Q: Let $ \displaystyle z_{n+1} = \frac{1}{2} \left( z_n + \frac{1}{z_n} \right)$ where $ n =  0, 1, 2, \ldots $ and $\frac{-\pi}{2} < \arg (z_0) < \frac{\pi}{2} $. Prove that $\lim_{n\to \infty} z_n =  1$.

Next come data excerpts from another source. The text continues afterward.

One subsystem of AGORA 1.03 Parasutterella excrementihominis YIT 11859, a genome-scale metabolic model of Parasutterella excrementihominis YIT 11859: 17 reactions and 15 genes.

- acetate + ATP + CoA <=> Acetyl-CoA + ADP + phosphate in the cytosol. Acetate:CoA ligase (ADP-forming), encoded by unknown gene.
- ethanol + NAD+ <=> acetaldehyde + H+ + NADH in the cytosol. alcohol dehydrogenase (ethanol) (EC 1.1.1.1, 1.1.1.71), encoded by g.3277.peg.2377 or g.3277.peg.2377.
- D-Glycerate 2-phosphate <=> H2O + Phosphoenolpyruvate in the cytosol. Enolase (EC 4.2.1.11), encoded by 762966.3.peg.100.
- D-Fructose 1,6-bisphosphate <=> Dihydroxyacetone phosphate + Glyceraldehyde 3-phosphate in the cytosol. Fructose-Bisphosphate Aldolase (EC 4.1.2.13), encoded by 762966.3.peg.678.
- Dihydroxyacetone phosphate <=> Glyceraldehyde 3-phosphate in the cytosol. Triose-Phosphate Isomerase (EC 5.3.1.1), encoded by 762966.3.peg.1958.
- Glyceraldehyde 3-phosphate + NAD+ + phosphate <=> 3-Phospho-D-glyceroyl phosphate + H+ + NADH in the cytosol. Glyceraldehyde-3-Phosphate Dehydrogenase (EC 1.2.1.12, 1.2.1.59), encoded by 762966.3.peg.622.
- 3-Phospho-D-glycerate + ATP <=> 3-Phospho-D-glyceroyl phosphate + ADP in the cytosol. Phosphoglycerate Kinase (EC 2.7.2.3), encoded by 762966.3.peg.623.
- D-Fructose 1,6-bisphosphate + H2O => D-Fructose 6-phosphate + phosphate in the cytosol. Fructose-Bisphosphatase (EC 3.1.3.11), encoded by 762966.3.peg.595.
- beta-D-glucose 6-phosphate <=> D-Fructose 6-phosphate in the cytosol. beta-D-Glucose 6-phosphate ketol-isomerase (EC 5.3.1.9), encoded by g.3277.peg.919.
- D-Glucose 6-phosphate <=> D-Fructose 6-phosphate in the cytosol. Glucose-6-Phosphate Isomerase (EC 5.3.1.9), encoded by 762966.3.peg.1205.
- (S)-lactate + NAD+ <=> H+ + NADH + pyruvate in the cytosol. L-Lactate Dehydrogenase (EC 1.1.1.27), encoded by g.3277.peg.1480 or g.3277.peg.1480.
- ATP + H2O + pyruvate => AMP + 2 H+ + Phosphoenolpyruvate + phosphate in the cytosol. phosphoenolpyruvate synthase (EC 2.7.9.2), encoded by g.3277.peg.2537.
- dihydrolipoamide + NAD+ => H+ + lipoamide + NADH in the cytosol. pyruvate dehydrogenase (dihydrolipoamide dehydrogenase), encoded by g.3277.peg.830.
- GTP + Oxaloacetate => CO2 + GDP + Phosphoenolpyruvate in the cytosol. Phosphoenolpyruvate Carboxykinase (GTP), encoded by g.3277.peg.1454.
- D-Glycerate 2-phosphate <=> 3-Phospho-D-glycerate in the cytosol. Phosphoglycerate Mutase (EC 5.4.2.1, 5.4.2.11, 5.4.2.12), encoded by 762966.3.peg.2216 or 762966.3.peg.306.
- D-Glucose 1-phosphate <=> D-Glucose 6-phosphate in the cytosol. Phosphoglucomutase (EC 5.4.2.2, 5.4.2.5, 5.4.2.8), encoded by unknown gene.
- D-Glucose 6-phosphate <=> beta-D-glucose 6-phosphate in the cytosol. alpha-D-Glucose 6-phosphate ketol-isomerase (EC 5.1.3.15, 5.3.1.9), encoded by g.3277.peg.919.

Subsystem: Glycolysis/gluconeogenesis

 A: One common trick to deal with recurrence equation involving reciprocal is to rewrite
$z_n$ as ratio of two sequence $p_n, q_n$ to be determined. Notice,
$$\frac{p_{n+1}}{q_{n+1}} = z_{n+1} = \frac12 (z_n + \frac{1}{z_n}) = \frac12(\frac{p_n}{q_n} + \frac{q_n}{p_n}) = \frac{p_n^2 + q_n^2}{2p_nq_n}$$
We can take $p_{n+1} = p_n^2 + q_n^2$ and $q_{n+1} = 2 p_{n} q_{n}$. From this, we get
$$p_{n+1} \pm q_{n+1} = ( p_{n} \pm q_{n} )^2 \implies (p_{n} \pm q_{n}) = (p_{0} \pm q_{0})^{2^n} $$
Choose $p_0 = z_0$ and $q_0 = 1$, we get $p_n \pm q_n = (z_0 \pm 1)^{2^n}$ and hence:
$$z_n = \frac{(z_0 + 1)^{2^n} + (z_0 - 1)^{2^n}}{(z_0 + 1)^{2^n} - (z_0 - 1)^{2^n}}$$
For $z_0 \in \mathbb{C}\setminus\{0\}$ such that $-\frac{\pi}{2} < \arg( z_0 ) < \frac{\pi}{2}$, we have:
$$|z_0 + 1| > |z_0 - 1|   \implies |\frac{z_0-1}{z_0+1}| < 1$$
Let $\alpha = \frac{z_0-1}{z_0+1}$, we get:
$$\lim_{n\to\infty} z_n = \lim_{n\to\infty}\frac{1 + \alpha^{2^n}}{1 - \alpha^{2^n}} = 1$$
A similar argument shows that if you start with a $z_0$ such that $-\frac{\pi}{2} < \arg( -z_0 ) < \frac{\pi}{2}$, $|\alpha|$ will be greater than $1$ and $z_n$ converges to $-1$ instead.
A: If the limit exists, then 
$$\lim_{n\to\infty}z_{n+1}=\lim_{n\to\infty}z_n$$
Substitute it in, you can get 
$$\lim_{n\to\infty}z_n=\pm1$$
Since there is one more constrain on arg$(z)$, you can conclude that the limit must be $1$.
It is not hard to prove the existence of limit.
Assume $|z_n|>1$, then $|\frac{1}{z_n}|<1$. By the triangle inequality, $|z_n+\frac{1}{z_n}|\leq|z_n|+|\frac{1}{z_n}|<2|z_n|$.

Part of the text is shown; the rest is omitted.